Commodity currencies good for FX reserve pool
NEW YORK (Reuters) - Countries seeking to diversify the pool of assets in their foreign exchange reserve portfolio should consider including commodity currencies to the mix, Barclays' chief currency strategist, Steven Englander, said on Tuesday.
Commodity currencies including the Australian, Canadian and New Zealand dollars, whose values are strongly linked to the export of certain raw materials, offer protection against commodity price shocks and also do not face the risk of falling interest rates, Englander said.
Englander, speaking at the Reuters Investment Outlook Summit in New York, called the currencies "increasingly attractive for reserve managers."
The future of the U.S. dollar as the world's main reserve currency has been increasingly questioned as the United States issues trillions of dollars to help finance stimulus packages and bailouts.

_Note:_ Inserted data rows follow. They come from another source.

L-histidine biosynthesis in Centipeda infelix ATCC 43532

Class: Amino-acid biosynthesis. Proteins placed by automatic annotation (unreviewed entries).

Sub-pathway: L-histidine from 5-phospho-alpha-D-ribose 1-diphosphate
Step 1 of 9: ATP phosphoribosyltransferase (EC 2.4.2.17). Genes: hisG (HMPREF9334_00505, G5GMM4)
  1-(5-phospho-beta-D-ribosyl)-ATP + diphosphate = 5-phospho-alpha-D-ribose 1-diphosphate + ATP [RHEA:18473]
Step 3 of 9: phosphoribosyl-AMP cyclohydrolase (EC 3.5.4.19); phosphoribosyl-ATP diphosphatase (EC 3.6.1.31). Genes: hisI (HMPREF9334_00498, G5GML7)
  1-(5-phospho-beta-D-ribosyl)-5'-AMP + H2O = 1-(5-phospho-beta-D-ribosyl)-5-[(5-phospho-beta-D-ribosylamino)methylideneamino]imidazole-4-carboxamide [RHEA:20049]
  1-(5-phospho-beta-D-ribosyl)-ATP + H2O = 1-(5-phospho-beta-D-ribosyl)-5'-AMP + diphosphate + H(+) [RHEA:22828]
Step 4 of 9: 1-(5-phosphoribosyl)-5-[(5-phosphoribosylamino)methylideneamino]imidazole-4-carboxamide isomerase (EC 5.3.1.16). Genes: hisA (HMPREF9334_00500, G5GML9)
  1-(5-phospho-beta-D-ribosyl)-5-[(5-phospho-beta-D-ribosylamino)methylideneamino]imidazole-4-carboxamide = 5-[(5-phospho-1-deoxy-D-ribulos-1-ylimino)methylamino]-1-(5-phospho-beta-D-ribosyl)imidazole-4-carboxamide [RHEA:15469]
Step 5 of 9: imidazole glycerol-phosphate synthase (EC 4.3.2.10). Genes: hisF (HMPREF9334_00499, G5GML8)
  5-[(5-phospho-1-deoxy-D-ribulos-1-ylimino)methylamino]-1-(5-phospho-beta-D-ribosyl)imidazole-4-carboxamide + L-glutamine = D-erythro-1-(imidazol-4-yl)glycerol 3-phosphate + 5-amino-1-(5-phospho-beta-D-ribosyl)imidazole-4-carboxamide + L-glutamate + H(+) [RHEA:24793]
Step 5 of 9: imidazole glycerol-phosphate synthase (EC 4.3.2.10); glutaminase (EC 3.5.1.2). Genes: hisH (HMPREF9334_00501, G5GMM0)
  5-[(5-phospho-1-deoxy-D-ribulos-1-ylimino)methylamino]-1-(5-phospho-beta-D-ribosyl)imidazole-4-carboxamide + L-glutamine = D-erythro-1-(imidazol-4-yl)glycerol 3-phosphate + 5-amino-1-(5-phospho-beta-D-ribosyl)imidazole-4-carboxamide + L-glutamate + H(+) [RHEA:24793]
  L-glutamine + H2O = L-glutamate + NH4(+) [RHEA:15889]
Step 6 of 9: imidazoleglycerol-phosphate dehydratase (EC 4.2.1.19). Genes: hisB (HMPREF9334_00502, G5GMM1)
  D-erythro-1-(imidazol-4-yl)glycerol 3-phosphate = 3-(imidazol-4-yl)-2-oxopropyl phosphate + H2O [RHEA:11040]
Step 7 of 9: histidinol-phosphate transaminase (EC 2.6.1.9). Genes: hisC (HMPREF9334_00503, G5GMM2)
  L-histidinol phosphate + 2-oxoglutarate = 3-(imidazol-4-yl)-2-oxopropyl phosphate + L-glutamate [RHEA:23744]
Step 8 of 9: histidinol-phosphatase (EC 3.1.3.15). Genes: HMPREF9334_01551 (G5GQM0), HMPREF9334_01832 (G5GRF1)
  L-histidinol phosphate + H2O = L-histidinol + phosphate [RHEA:14465]
Step 9 of 9: histidinol dehydrogenase (EC 1.1.1.23). Genes: hisD (HMPREF9334_00504, G5GMM3)
  L-histidinol + 2 NAD(+) + H2O = L-histidine + 2 NADH + 3 H(+) [RHEA:20641]

Not placed at a step:
Other members. Genes: hisZ (HMPREF9334_00508, G5GMM7)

Emerging market heavyweights Brazil, Russia, India and China, also known as the BRIC group, meeting in Russia on Tuesday called for a "diversified, stable and predictable currency system."
Still, they did not explicitly mention the U.S. dollar or an alternative supranational reserve currency.
"G-10 commodity currencies are the ones that are really getting the closest attention," Englander said. "Theirs is a recovery story, a valuation story. Central banks in those countries are done cutting interest rates and quantitative easing is out of the door."